Culture and History Drama Exercise
The Culture and History Drama Exercise was used during the school year
1997-98 at Willlowcrest Elementary School as a way to engage students
in the process of understanding the importance of respect for other
cultures and diversity. These issues are especially relevant to ESL and
bilingual students, who are themselves often on the margins of American
culture and face issues of assimilation and sometimes prejudice. By
learning about Anne Frank’s experience in World War II, students were
able to see what happened to one group of people when prejudice
resulted in genocide.

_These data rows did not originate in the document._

3352. Transport of N-Acetyl-L-Cysteine into Extracellular Space
   N-acetyl-L-cysteine [cytosol] <=> N-acetyl-L-cysteine [extracellular]

3353. Transport of Trans-4-Coumarate, Mitochondrial
   4-coumarate [mitochondria] => 4-coumarate [cytosol] Closed in the default model.

3354. Transport of 4-Hydroxybenzoate, Extracellular Space
   4-hydroxybenzoate [cytosol] => 4-hydroxybenzoate [extracellular]

3355. Transport of Succinic Semialdehyde, Mitochondrial
   succinate semialdehyde [mitochondria] => succinate semialdehyde [cytosol] Closed in the default model.

3356. Transport of Succinic Semialdehyde, Extracellular Space, EC 3.1.2.2
   succinate semialdehyde [cytosol] => succinate semialdehyde [extracellular] Closed in the default model.

3357. Transport of 15(R)-HEPE, Endoplasmatic Reticulum, Active Transport
   15(R)-HEPE [endoplasmic reticulum] + ATP [endoplasmic reticulum] + H2O [endoplasmic reticulum] => 15(R)-HEPE [cytosol] + ADP [endoplasmic reticulum] + H+ [endoplasmic reticulum] + Pi [endoplasmic reticulum]
   Evidence: PMID 24653705, 9831619, 5555776, 23104810 Closed in the default model.

3358. Transport of 15(R)-HEPE, Extracellular Space, Active Transport, EC 3.1.2.2
   15(R)-HEPE [cytosol] + ATP [cytosol] + H2O [cytosol] => ADP [cytosol] + H+ [cytosol] + Pi [cytosol] + 15(R)-HEPE [extracellular]
   Evidence: PMID 24653705, 9831619, 5555776, 23104810

3359. Transport of Succinic Semialdehyde, Mitochondrial
   ecgonine-methyl ester [endoplasmic reticulum] => ecgonine-methyl ester [cytosol] Closed in the default model.

3360. Transport of Succinic Semialdehyde, Extracellular Space
   ecgonine-methyl ester [cytosol] <=> ecgonine-methyl ester [extracellular]

3361. Transport of 12 Hydroxy Arachidonic Acid, Endoplasmatic Reticulum, Active Transport
   12-hydroxy-arachidonate [endoplasmic reticulum] + ATP [endoplasmic reticulum] + H2O [endoplasmic reticulum] => ADP [endoplasmic reticulum] + H+ [endoplasmic reticulum] + Pi [endoplasmic reticulum] + 12-hydroxy-arachidonate [cytosol]
   Evidence: PMID 9831619, 5555776, 23104810

3362. Transport of 12 Hydroxy Arachidonic Acid, Extracellular Space, Active Transport
   ATP [cytosol] + H2O [cytosol] + 12-hydroxy-arachidonate [cytosol] => ADP [cytosol] + H+ [cytosol] + Pi [cytosol] + 12-hydroxy-arachidonate [extracellular]
   Evidence: PMID 9831619, 5555776, 23104810

3363. Transport of 18 Hydroxy Arachidonic Acid, Endoplasmatic Reticulum, Active Transport
   18-hydroxy-arachidonate [endoplasmic reticulum] + ATP [endoplasmic reticulum] + H2O [endoplasmic reticulum] => ADP [endoplasmic reticulum] + H+ [endoplasmic reticulum] + Pi [endoplasmic reticulum] + 18-hydroxy-arachidonate [cytosol]
   Evidence: PMID 9831619, 5555776, 23104810

3364. Transport of 18 Hydroxy Arachidonic Acid, Extracellular Space, Active Transport
   ATP [cytosol] + H2O [cytosol] + 18-hydroxy-arachidonate [cytosol] => ADP [cytosol] + H+ [cytosol] + Pi [cytosol] + 18-hydroxy-arachidonate [extracellular]
   Evidence: PMID 9831619, 5555776, 23104810

3365. Transport of Squalene, Endoplasmatic Reticulum, within Chylomicron
   squalene [endoplasmic reticulum] => squalene [cytosol]
   Evidence: PMID 10998465 Closed in the default model.

3366. Transport of Squalene, Extracellular Space, within Chylomicron
   squalene [cytosol] => squalene [extracellular]
   Evidence: PMID 10998465

3367. Transport of 5-Guanidino-2-Oxopentanoic Acid, Peroxisomal
   5-guanidino-2-oxopentanoate [peroxisome] <=> 5-guanidino-2-oxopentanoate [cytosol]

3368. Transport of 5-Guanidino-2-Oxopentanoic Acid, Extracellular
   5-guanidino-2-oxopentanoate [cytosol] <=> 5-guanidino-2-oxopentanoate [extracellular]

3369. Transport of 3Beta-Hydroxyandrost-5-En-17-One
   ATP [cytosol] + dehydroepiandrosterone [cytosol] + H2O [cytosol] => ADP [cytosol] + H+ [cytosol] + Pi [cytosol] + dehydroepiandrosterone [extracellular]
   Evidence: PMID 15448171

3370. Transport of 16Alpha-Hydroxydehydroepiandrosterone, Endoplasmatic Reticulum
   16alpha-hydroxydehydroepiandrosterone [endoplasmic reticulum] + ATP [cytosol] + H2O [cytosol] => ADP [cytosol] + H+ [cytosol] + Pi [cytosol] + 16alpha-hydroxydehydroepiandrosterone [cytosol]
   Evidence: PMID 15290871

3371. Transport of 16Alpha-Hydroxydehydroepiandrosterone, Extracellular
   ATP [cytosol] + H2O [cytosol] + 16alpha-hydroxydehydroepiandrosterone [cytosol] => ADP [cytosol] + H+ [cytosol] + Pi [cytosol] + 16alpha-hydroxydehydroepiandrosterone [extracellular]
   Genes: ABCB1
   Evidence: PMID 15290871

3372. Transport of 5Alpha-Androstane-3, 17-Dione, Endoplasmatic Reticulum
   5alpha-androstane-3,17-dione [endoplasmic reticulum] + ATP [cytosol] + H2O [cytosol] => 5alpha-androstane-3,17-dione [cytosol] + ADP [cytosol] + H+ [cytosol] + Pi [cytosol]
   Evidence: PMID 15290871 Closed in the default model.

3373. Transport of 5Alpha-Androstane-3, 17-Dione, Extracellular
   5alpha-androstane-3,17-dione [cytosol] + ATP [cytosol] + H2O [cytosol] => ADP [cytosol] + H+ [cytosol] + Pi [cytosol] + 5alpha-androstane-3,17-dione [extracellular]
   Genes: ABCB1
   Evidence: PMID 15290871

3374. Transport of Estrone, Extracellular
   ATP [cytosol] + estrone [cytosol] + H2O [cytosol] => ADP [cytosol] + H+ [cytosol] + Pi [cytosol] + estrone [extracellular]
   Evidence: PMID 15290871, 11105986

3375. Transport of 2-Hydroxyestrone, Extracellular
   2-hydroxyestrone [cytosol] + ATP [cytosol] + H2O [cytosol] => ADP [cytosol] + H+ [cytosol] + Pi [cytosol] + 2-hydroxyestrone [extracellular]
   Evidence: PMID 15290871, 11105986

3376. Transport of Cholesterol-Ester-Palm, Endoplasmatic Reticulum, within Lipoproteins
   cholesterol-ester-palm [endoplasmic reticulum] => cholesterol-ester-palm [cytosol]
   Evidence: PMID 10998465 Closed in the default model.

3377. Transport of Cholesterol-Ester-Palm, Extracellular Space, within Lipoproteins
   cholesterol-ester-palm [cytosol] => cholesterol-ester-palm [extracellular]
   Evidence: PMID 10998465 Closed in the default model.

3378. Transport of (24S)-24-Hydroxycholesterol, Endoplasmatic Reticulum, within Lipoproteins
   24-hydroxycholesterol [endoplasmic reticulum] => 24-hydroxycholesterol [cytosol]
   Evidence: PMID 10998465 Closed in the default model.

3379. Transport of (24S)-24-Hydroxycholesterol, Extracellular Space, within Lipoproteins
   24-hydroxycholesterol [cytosol] => 24-hydroxycholesterol [extracellular]
   Evidence: PMID 10998465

By writing and presenting the play to their
peers, students were able to put themselves in the shoes of someone in
another culture, also giving them a historical and personal perspective
from which to view an aspect of World War II.

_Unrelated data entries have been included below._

41. Maltodextrin phosphorylase (maltopentaose), EC 2.4.1.1
   Maltopentaose + Phosphate ⇌ D-Glucose 1-phosphate + Maltotetraose  (cytosol)
   Genes: YP_006121726.1

42. Maltodextrin phosphorylase (maltoheptaose), EC 2.4.1.1
   Maltoheptaose + Phosphate ⇌ D-Glucose 1-phosphate + Maltohexaose  (cytosol)
   Genes: YP_006121726.1

43. Phosphoglucomutase, EC 5.4.2.5
   D-Glucose 1-phosphate ⇌ D-Glucose 6-phosphate  (cytosol)
   Genes: YP_006118987.1 or YP_006122043.1

44. Alpha,alpha-trehalose-phosphate synthase (UDP-forming), EC 2.4.1.15
   D-Glucose 6-phosphate + UDPglucose → H+ + Alpha,alpha'-Trehalose 6-phosphate + UDP  (cytosol)
   Genes: YP_006120253.1

45. Trehalose-6-phosphate hydrolase, EC 3.2.1.93
   H2O + Alpha,alpha'-Trehalose 6-phosphate → D-Glucose 6-phosphate + D-Glucose  (cytosol)
   Genes: YP_006122654.1

46. Trehalose-phosphatase, EC 3.1.3.12
   H2O + Alpha,alpha'-Trehalose 6-phosphate → Phosphate + Trehalose  (cytosol)
   Genes: YP_006120253.1 or YP_006120254.1

47. Maltose trehalose isomerase, EC 5.4.99.16
   Trehalose ⇌ Maltose  (cytosol)
   Genes: YP_006119706.1

48. Amylomaltase (maltotriose), EC 2.4.1.25
   Maltose + Maltotriose → D-Glucose + Maltotetraose  (cytosol)
   Genes: YP_006121725.1

49. Amylomaltase (maltotetraose), EC 2.4.1.25
   Maltose + Maltotetraose → D-Glucose + Maltopentaose  (cytosol)
   Genes: YP_006121725.1

50. Maltodextrin glucosidase (maltopentaose), EC 3.2.1.74
   H2O + Maltopentaose → D-Glucose + Maltotetraose  (cytosol)
   Genes: YP_006118741.1

51. Maltodextrin glucosidase (maltotetraose)
   H2O + Maltotetraose → D-Glucose + Maltotriose  (cytosol)
   Genes: YP_006118741.1

52. Maltodextrin glucosidase (maltotriose), EC 3.2.1.20
   H2O + Maltotriose → D-Glucose + Maltose  (cytosol)
   Genes: YP_006118741.1

53. Alpha,alpha-trehalase, EC 3.2.1.28
   H2O + Trehalose → 2 D-Glucose  (cytosol)
   Genes: YP_006121839.1

54. UDPglucose--hexose-1-phosphate uridylyltransferase, EC 2.7.7.12
   Alpha-D-Galactose 1-phosphate + UDPglucose ⇌ D-Glucose 1-phosphate + UDPgalactose  (cytosol)
   Genes: YP_006119036.1

55. UDPglucose 4-epimerase, EC 5.1.3.2
   UDPglucose ⇌ UDPgalactose  (cytosol)
   Genes: YP_006119037.1 or YP_006121298.1

56. Alpha-amylase (periplasm)
   1,4-alpha-D-glucan → Maltohexaose  (periplasm)
   Genes: YP_006121898.1

57. Arbutin 6-phosphate glucohydrolase, EC 3.2.1.86
   Arbutin 6-phosphate + H2O → D-Glucose 6-phosphate + Hydroquinone  (cytosol)
   Genes: YP_006121195.1

58. Acetyl-CoA:acetoacetyl-CoA transferase, EC 2.8.3.8
   Acetoacetate + Acetyl-CoA → Acetoacetyl-CoA + Acetate  (cytosol)
   Genes: YP_006120604.1 and YP_006120605.1

59. N-acetylmuramate 6-phosphate hydrolase, EC 4.2.1.126
   N-acetylmuramate 6-phosphate + H2O → N-Acetyl-D-glucosamine 6-phosphate + D-Lactate  (cytosol)
   Genes: YP_006120783.1

60. N-acetylglucosamine-6-phosphate deacetylase, EC 3.5.1.25
   N-Acetyl-D-glucosamine 6-phosphate + H2O → Acetate + D-Glucosamine 6-phosphate  (cytosol)
   Genes: YP_006118967.1

61. Glucosamine-6-phosphate deaminase, EC 3.5.99.6
   D-Glucosamine 6-phosphate + H2O → D-Fructose 6-phosphate + Ammonium  (cytosol)
   Genes: YP_006118968.1 or YP_006121461.1 or YP_006122045.1

62. N-acetylmannosamine 6-phosphate epimerase, EC 5.1.3.9
   N-Acetyl-D-mannosamine 6-phosphate ⇌ N-Acetyl-D-glucosamine 6-phosphate  (cytosol)
   Genes: YP_006121535.1

63. N-Acetylneuraminate lyase, EC 4.1.3.3
   N-Acetylneuraminate → N-Acetyl-D-mannosamine + Pyruvate  (cytosol)
   Genes: YP_006121537.1

64. N-acetyl-D-mannosamine kinase, EC 2.7.1.60
   N-Acetyl-D-mannosamine + ATP → N-Acetyl-D-mannosamine 6-phosphate + ADP + H+  (cytosol)
   Genes: YP_006121534.1

65. Adenosine hydrolase, EC 3.2.2.8
   Adenosine + H2O → Adenine + D-Ribose  (cytosol)
   Genes: YP_006118394.1

66. Ribokinase, EC 2.7.1.15
   ATP + D-Ribose → ADP + H+ + Alpha-D-Ribose 5-phosphate  (cytosol)
   Genes: YP_006120132.1 or YP_006120547.1 or YP_006122079.1 or YP_006122211.1

67. Phosphopentomutase, EC 5.4.2, 5.4.2.2, 5.4.2.7
   Alpha-D-Ribose 1-phosphate ⇌ Alpha-D-Ribose 5-phosphate  (cytosol)
   Genes: YP_006121689.1 or YP_006122774.1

The Culture and History Drama Exercise can be adapted to inform the
study of numerous historical subjects where the dominant culture of a
society oppresses a minority within it.
Background to the Play
Sixteen bilingual students at Willowcrest Elementary School in
Anchorage read books about the Frank family, watched the original movie
of the play The Diary of Anne Frank, and viewed a production of
an original play in Anchorage, put on by the Alaska Children’s Theater.

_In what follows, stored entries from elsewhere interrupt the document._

Chondroitin / heparan sulfate biosynthesis in Homo sapiens
Subsystem of blankName (saracardoso/Metabolic_Models), a genome-scale metabolic model of Homo sapiens. It holds 45 reactions and 44 genes.

1. MAR07200, EC 2.4.2.26
   [protein]-L-serine + UDP-xylose → H+ + UDP + Xyl-L-Ser-[protein]  (endoplasmic reticulum)
   Genes: XYLT2 or XYLT1

2. MAR07202, EC 2.4.1.133
   UDP-galactose + Xyl-L-Ser-[protein] → Gal-Xyl-L-Ser-[protein] + H+ + UDP  (Golgi apparatus)
   Genes: B4GALT7

3. MAR07203, EC 2.4.1.134
   Gal-Xyl-L-Ser-[protein] + UDP-galactose → Gal2-Xyl-L-Ser-[protein] + H+ + UDP  (Golgi apparatus)
   Genes: B3GALT6

4. MAR07205, EC 2.4.1.135
   Gal2-Xyl-L-Ser-[protein] + UDP-glucuronate → 3-beta-D-glucuronosyl-3-beta-D-galactosyl-4-beta-D-galactosyl-O-beta-D-xylosylprotein + H+ + UDP  (Golgi apparatus)
   Genes: B3GAT1 or B3GAT2 or B3GAT3

5. MAR07206, EC 2.4.1.174
   3-beta-D-glucuronosyl-3-beta-D-galactosyl-4-beta-D-galactosyl-O-beta-D-xylosylprotein + UDP-N-acetyl-D-galactosamine → chondroitin sulfate precursor (GalNAc-GlcA-(Gal)2-Xyl-L-Ser (protein)) + H+ + UDP  (Golgi apparatus)
   Genes: CSGALNACT1 or CSGALNACT2

6. MAR07491, EC 2.8.2.5, 2.8.2.35
   chondroitin sulfate precursor (GalNAc-GlcA-(Gal)2-Xyl-L-Ser (protein)) + 2 PAPS → chondroitin sulfate A (GalNAc4S-GlcA), B (IdoA2S-GalNAc4S), and E (GalNAc4,6diS-GlcA), precursor 1 + 2 H+ + 2 PAP  (Golgi apparatus)
   Genes: CHST12 or CHST14 or CHST11 or CHST13

7. MAR07492, EC 2.8.2.17
   chondroitin sulfate A (GalNAc4S-GlcA), B (IdoA2S-GalNAc4S), and E (GalNAc4,6diS-GlcA), precursor 1 + 2 PAPS → chondroitin sulfate E (GalNAc4,6diS-GlcA), precursor 2 + 2 H+ + 2 PAP  (Golgi apparatus)
   Genes: CHST7 Closed in the default model.

8. MAR07493, EC 2.4.1.175, 2.4.1.226
   chondroitin sulfate E (GalNAc4,6diS-GlcA), precursor 2 + UDP-glucuronate → chondroitin sulfate E (GalNAc4,6diS-GlcA), precursor 3 + H+ + UDP  (Golgi apparatus)
   Genes: CHPF2 or CHPF or CHSY1 or CHSY3 Closed in the default model.

9. MAR07494, EC 2.4.1.226
   chondroitin sulfate E (GalNAc4,6diS-GlcA), precursor 3 + UDP-N-acetylglucosamine → chondroitin sulfate E (GalNAc4,6diS-GlcA), precursor 4 + H+ + UDP  (Golgi apparatus)
   Genes: CHPF or CHSY1 or CSGALNACT1 or CSGALNACT2 or CHSY3 Closed in the default model.

10. MAR07551
   chondroitin sulfate E (GalNAc4,6diS-GlcA), precursor 4 + PAPS → chondroitin sulfate E (GalNAc4,6diS-GlcA), precursor 5a + H+ + PAP  (Golgi apparatus)
   Genes: CHST12 or CHST14 or CHST11 or CHST13 Closed in the default model.

11. MAR07553, EC 2.8.2.17
   chondroitin sulfate E (GalNAc4,6diS-GlcA), precursor 5a + PAPS → chondroitin sulfate E (GalNAc4,6diS-GlcA) proteoglycan + H+ + PAP  (Golgi apparatus)
   Genes: CHST7 Closed in the default model.

12. MAR07552, EC 2.8.2.17, 2.8.2.33
   chondroitin sulfate E (GalNAc4,6diS-GlcA), precursor 4 + PAPS → chondroitin sulfate E (GalNAc4,6diS-GlcA), precursor 5b + H+ + PAP  (Golgi apparatus)
   Genes: CHST3 or CHST7 or CHST15 Closed in the default model.

13. MAR07554
   chondroitin sulfate E (GalNAc4,6diS-GlcA), precursor 5b + PAPS → chondroitin sulfate E (GalNAc4,6diS-GlcA) proteoglycan + H+ + PAP  (Golgi apparatus)
   Evidence: PMID 10956661 Closed in the default model.

14. MAR07495, EC 2.4.1.175, 2.4.1.226
   chondroitin sulfate A (GalNAc4S-GlcA), B (IdoA2S-GalNAc4S), and E (GalNAc4,6diS-GlcA), precursor 1 + UDP-glucuronate → chondroitin sulfate A (GalNAc4S-GlcA) and B (IdoA2S-GalNAc4S), precursor 2 + H+ + UDP  (Golgi apparatus)
   Genes: CHPF2 or CHPF or CHSY1 or CHSY3

15. MAR07496, EC 2.4.1.226
   chondroitin sulfate A (GalNAc4S-GlcA) and B (IdoA2S-GalNAc4S), precursor 2 + UDP-N-acetylglucosamine → chondroitin sulfate A (GalNAc4S-GlcA) and B (IdoA2S-GalNAc4S), precursor 3 + H+ + UDP  (Golgi apparatus)
   Genes: CHPF or CHSY1 or CSGALNACT1 or CSGALNACT2 or CHSY3

16. MAR07497
   chondroitin sulfate A (GalNAc4S-GlcA) and B (IdoA2S-GalNAc4S), precursor 3 → chondroitin sulfate B (IdoA2S-GalNAc4S), precursor 4  (Golgi apparatus) Closed in the default model.

17. MAR07509, EC 2.8.2.5, 2.8.2.35
   chondroitin sulfate B (IdoA2S-GalNAc4S), precursor 4 + PAPS → chondroitin sulfate B (IdoA2S-GalNAc4s), precursor 5 + H+ + PAP  (Golgi apparatus)
   Genes: CHST12 or CHST14 or CHST11 or CHST13 Closed in the default model.

18. MAR07510, EC 5.1.3.19, 2.8.2.-
   chondroitin sulfate B (IdoA2S-GalNAc4s), precursor 5 + PAPS → chondroitin sulfate B - dermatan sulfate (IdoA2S-GalNAc4S) proteoglycan + H+ + PAP  (Golgi apparatus)
   Genes: DSE or UST Closed in the default model.

19. MAR07498
   chondroitin sulfate A (GalNAc4S-GlcA) and B (IdoA2S-GalNAc4S), precursor 3 + PAPS → chondroitin sulfate A (GalNAc4S-GlcA) proteoglycan + H+ + PAP  (Golgi apparatus)
   Genes: CHST12 or CHST14 or CHST11 or CHST13

20. MAR07519, EC 2.8.2.17, 2.8.2.33
   chondroitin sulfate precursor (GalNAc-GlcA-(Gal)2-Xyl-L-Ser (protein)) + 2 PAPS → chondroitin sulfate C (GalNAc6S-GlcA) and D (GlcNAc6S-GlcA2S), precursor 1 + 2 H+ + 2 PAP  (Golgi apparatus)
   Genes: CHST3 or CHST7 or CHST15 Closed in the default model.

21. MAR07490
   chondroitin sulfate C (GalNAc6S-GlcA) and D (GlcNAc6S-GlcA2S), precursor 1 + 2 PAPS → chondroitin sulfate E (GalNAc4,6diS-GlcA), precursor 2 + 2 H+ + 2 PAP  (Golgi apparatus) Closed in the default model.

22. MAR07520, EC 2.4.1.175, 2.4.1.226
   chondroitin sulfate C (GalNAc6S-GlcA) and D (GlcNAc6S-GlcA2S), precursor 1 + UDP-glucuronate → chondroitin sulfate C (GalNAc6S-GlcA), precursor 2 + H+ + UDP  (Golgi apparatus)
   Genes: CHPF2 or CHPF or CHSY1 or CHSY3 Closed in the default model.

23. MAR07521, EC 2.4.1.226
   chondroitin sulfate C (GalNAc6S-GlcA), precursor 2 + UDP-N-acetylglucosamine → chondroitin sulfate C (GalNAc6S-GlcA), precursor 3 + H+ + UDP  (Golgi apparatus)
   Genes: CHPF or CHSY1 or CSGALNACT1 or CSGALNACT2 or CHSY3 Closed in the default model.

24. MAR07522, EC 2.8.2.17, 2.8.2.33
   chondroitin sulfate C (GalNAc6S-GlcA), precursor 3 + PAPS → chondroitin sulfate C (GalNAc6S-GlcA) proteoglycan + H+ + PAP  (Golgi apparatus)
   Genes: CHST3 or CHST7 or CHST15 Closed in the default model.

25. MAR07534, EC 2.8.2.-
   chondroitin sulfate C (GalNAc6S-GlcA) and D (GlcNAc6S-GlcA2S), precursor 1 + PAPS → chondroitin sulfate D (GlcNAc6S-GlcA2S) precursor 2 + H+ + PAP  (Golgi apparatus)
   Genes: UST Closed in the default model.

26. MAR07535, EC 2.4.1.175, 2.4.1.226
   chondroitin sulfate D (GlcNAc6S-GlcA2S) precursor 2 + UDP-glucuronate → chondroitin sulfate D (GlcNAc6S-GlcA2S), precursor 3 + H+ + UDP  (Golgi apparatus)
   Genes: CHPF2 or CHPF or CHSY1 or CHSY3 Closed in the default model.

27. MAR07536, EC 2.4.1.226
   chondroitin sulfate D (GlcNAc6S-GlcA2S), precursor 3 + UDP-N-acetylglucosamine → chondroitin sulfate D (GlcNAc6S-GlcA2S), precursor 4 + H+ + UDP  (Golgi apparatus)
   Genes: CHPF or CHSY1 or CSGALNACT1 or CSGALNACT2 or CHSY3 Closed in the default model.

28. MAR07537, EC 2.8.2.17, 2.8.2.33
   chondroitin sulfate D (GlcNAc6S-GlcA2S), precursor 4 + PAPS → chondroitin sulfate D (GlcNAc6S-GlcA2S), precursor 5 + H+ + PAP  (Golgi apparatus)
   Genes: CHST3 or CHST7 or CHST15 Closed in the default model.

29. MAR07538, EC 2.8.2.-
   chondroitin sulfate D (GlcNAc6S-GlcA2S), precursor 5 + PAPS → chondroitin sulfate D (GlcNAc6S-GlcA2S) proteoglycan + H+ + PAP  (Golgi apparatus)
   Genes: UST Closed in the default model.

30. MAR07207, EC 2.4.1.223
   3-beta-D-glucuronosyl-3-beta-D-galactosyl-4-beta-D-galactosyl-O-beta-D-xylosylprotein + UDP-N-acetylglucosamine → H+ + heparan sulfate, precursor 1 + UDP  (Golgi apparatus)
   Genes: EXTL3 or EXTL2

31. MAR07208, EC 2.4.1.224, 2.4.1.225
   heparan sulfate, precursor 1 + UDP-glucuronate → H+ + heparan sulfate, precursor 2 + UDP  (Golgi apparatus)
   Genes: EXT2 and EXT1

32. MAR07209, EC 2.4.1.223, 2.4.1.224, 2.4.1.225
   heparan sulfate, precursor 2 + UDP-N-acetylglucosamine → H+ + heparan sulfate, precursor 3 + UDP  (Golgi apparatus)
   Genes: (EXT2 and EXT1) or EXTL3 or EXTL1

33. MAR07210, EC 2.4.1.224, 2.4.1.225
   heparan sulfate, precursor 3 + UDP-glucuronate → H+ + heparan sulfate, precursor 4 + UDP  (Golgi apparatus)
   Genes: EXT2 and EXT1

34. MAR07211, EC 2.4.1.223, 2.4.1.224, 2.4.1.225
   heparan sulfate, precursor 4 + UDP-N-acetylglucosamine → H+ + heparan sulfate, precursor 5 + UDP  (Golgi apparatus)
   Genes: (EXT2 and EXT1) or EXTL3 or EXTL1

35. MAR07212, EC 2.4.1.224, 2.4.1.225
   heparan sulfate, precursor 5 + UDP-glucuronate → H+ + heparan sulfate, precursor 6 + UDP  (Golgi apparatus)
   Genes: EXT2 and EXT1

36. MAR07213, EC 2.4.1.223, 2.4.1.224, 2.4.1.225
   heparan sulfate, precursor 6 + UDP-N-acetylglucosamine → H+ + heparan sulfate, precursor 7 + UDP  (Golgi apparatus)
   Genes: (EXT2 and EXT1) or EXTL3 or EXTL1

37. MAR07214, EC 2.4.1.224, 2.4.1.225
   heparan sulfate, precursor 7 + UDP-glucuronate → H+ + heparan sulfate, precursor 8 + UDP  (Golgi apparatus)
   Genes: EXT2 and EXT1

38. MAR07215, EC 2.4.1.223, 2.4.1.224, 2.4.1.225
   heparan sulfate, precursor 8 + UDP-N-acetylglucosamine → H+ + heparan sulfate, precursor 9 + UDP  (Golgi apparatus)
   Genes: (EXT2 and EXT1) or EXTL3 or EXTL1

39. MAR07216, EC 2.8.2.8
   4 H2O + heparan sulfate, precursor 9 + 4 PAPS → 4 acetate + 4 H+ + heparan sulfate, precursor 10 + 4 PAP  (Golgi apparatus)
   Genes: NDST1 or NDST4 or NDST3 or NDST2 or ENSG00000272916

40. MAR07217, EC 5.1.3.17
   heparan sulfate, precursor 10 → heparan sulfate, precursor 11  (Golgi apparatus)
   Genes: GLCE

41. MAR07218, EC 2.8.2.-
   heparan sulfate, precursor 11 + 2 PAPS → 2 H+ + heparan sulfate, precursor 12 + 2 PAP  (Golgi apparatus)
   Genes: HS2ST1

42. MAR07219, EC 2.8.2.-
   heparan sulfate, precursor 12 + 3 PAPS → 3 H+ + heparan sulfate, precursor 13 + 3 PAP  (Golgi apparatus)
   Genes: HS6ST1 or HS6ST2 or HS6ST3

43. MAR07220, EC 2.8.2.23
   heparan sulfate, precursor 13 + PAPS → H+ + heparan sulfate, precursor 14 + PAP  (Golgi apparatus)
   Genes: HS3ST1 or HS3ST4 or HS3ST5

44. MAR07221, EC 2.8.2.23, 2.8.2.29
   heparan sulfate, precursor 14 + PAPS → H+ + heparan sulfate, precursor 15 + PAP  (Golgi apparatus)
   Genes: HS3ST2 or HS3ST4 or HS3ST5

45. MAR07222, EC 2.8.2.23, 2.8.2.30
   heparan sulfate, precursor 15 + PAPS → H+ + heparan sulfate proteoglycan + PAP  (Golgi apparatus)
   Genes: HS3ST1 or HS3ST3B1 or HS3ST3A1 or HS3ST6 or HS3ST4 or HS3ST5

Genes: XYLT2, XYLT1, B4GALT7, B3GALT6, B3GAT1, B3GAT2, B3GAT3, CSGALNACT1, CSGALNACT2, EXTL3, EXTL2, EXT2, EXT1, EXTL1, NDST1, NDST4, NDST3, NDST2, ENSG00000272916, GLCE, HS2ST1, HS6ST1, HS6ST2, HS6ST3, HS3ST1, HS3ST4, HS3ST5, HS3ST2, HS3ST3B1, HS3ST3A1, HS3ST6, CHST12, CHST14, CHST11, CHST13, CHST7, CHPF2, CHPF, CHSY1, CHSY3, DSE, UST, CHST3, CHST15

After weeks of research and discussion, bilingual students got into
small groups to write their own play, scene by scene, about the Frank
family.
Once completed, a director at the Children’s Theater came to
Willowcrest and led a full-day workshop with the students, teaching
them the basics of acting, and working with them on their play. The
students created their own sets and scenes, and finally performed the
work in the library, for several different classes within their school.
The culmination of this work was a performance of The Frank Family Goes Into Hiding: A Play
the following year at the 1998 Bilingual Multi-Cultural Equity
Conference, following a presentation by LaVon Bridges about the power
of literature in helping bilingual students to learn to read and write.
The
project was inspired and supervised by Yolanda Polanco, bilingual
master tutor at Willowcrest Elementary, who is originally from Puerto
Rico and is fluent in Spanish. She began as a tutor in the Bilingual
Multicultural Education Program at the Anchorage School District in the
1979-80 academic year, and now serves as a Bilingual Master Tutor at
Willowcrest Elementary School.
Yolanda was nominated Bilingual Educator of the Year for Anchorage
by the Alaska Association of Bilingual Educators and was awarded State
Bilingual Educator of the year in 1991. The following year, Polanco
received the honor of being awarded National Bilingual Educator of the
Year by the National Association of Bilingual Educators.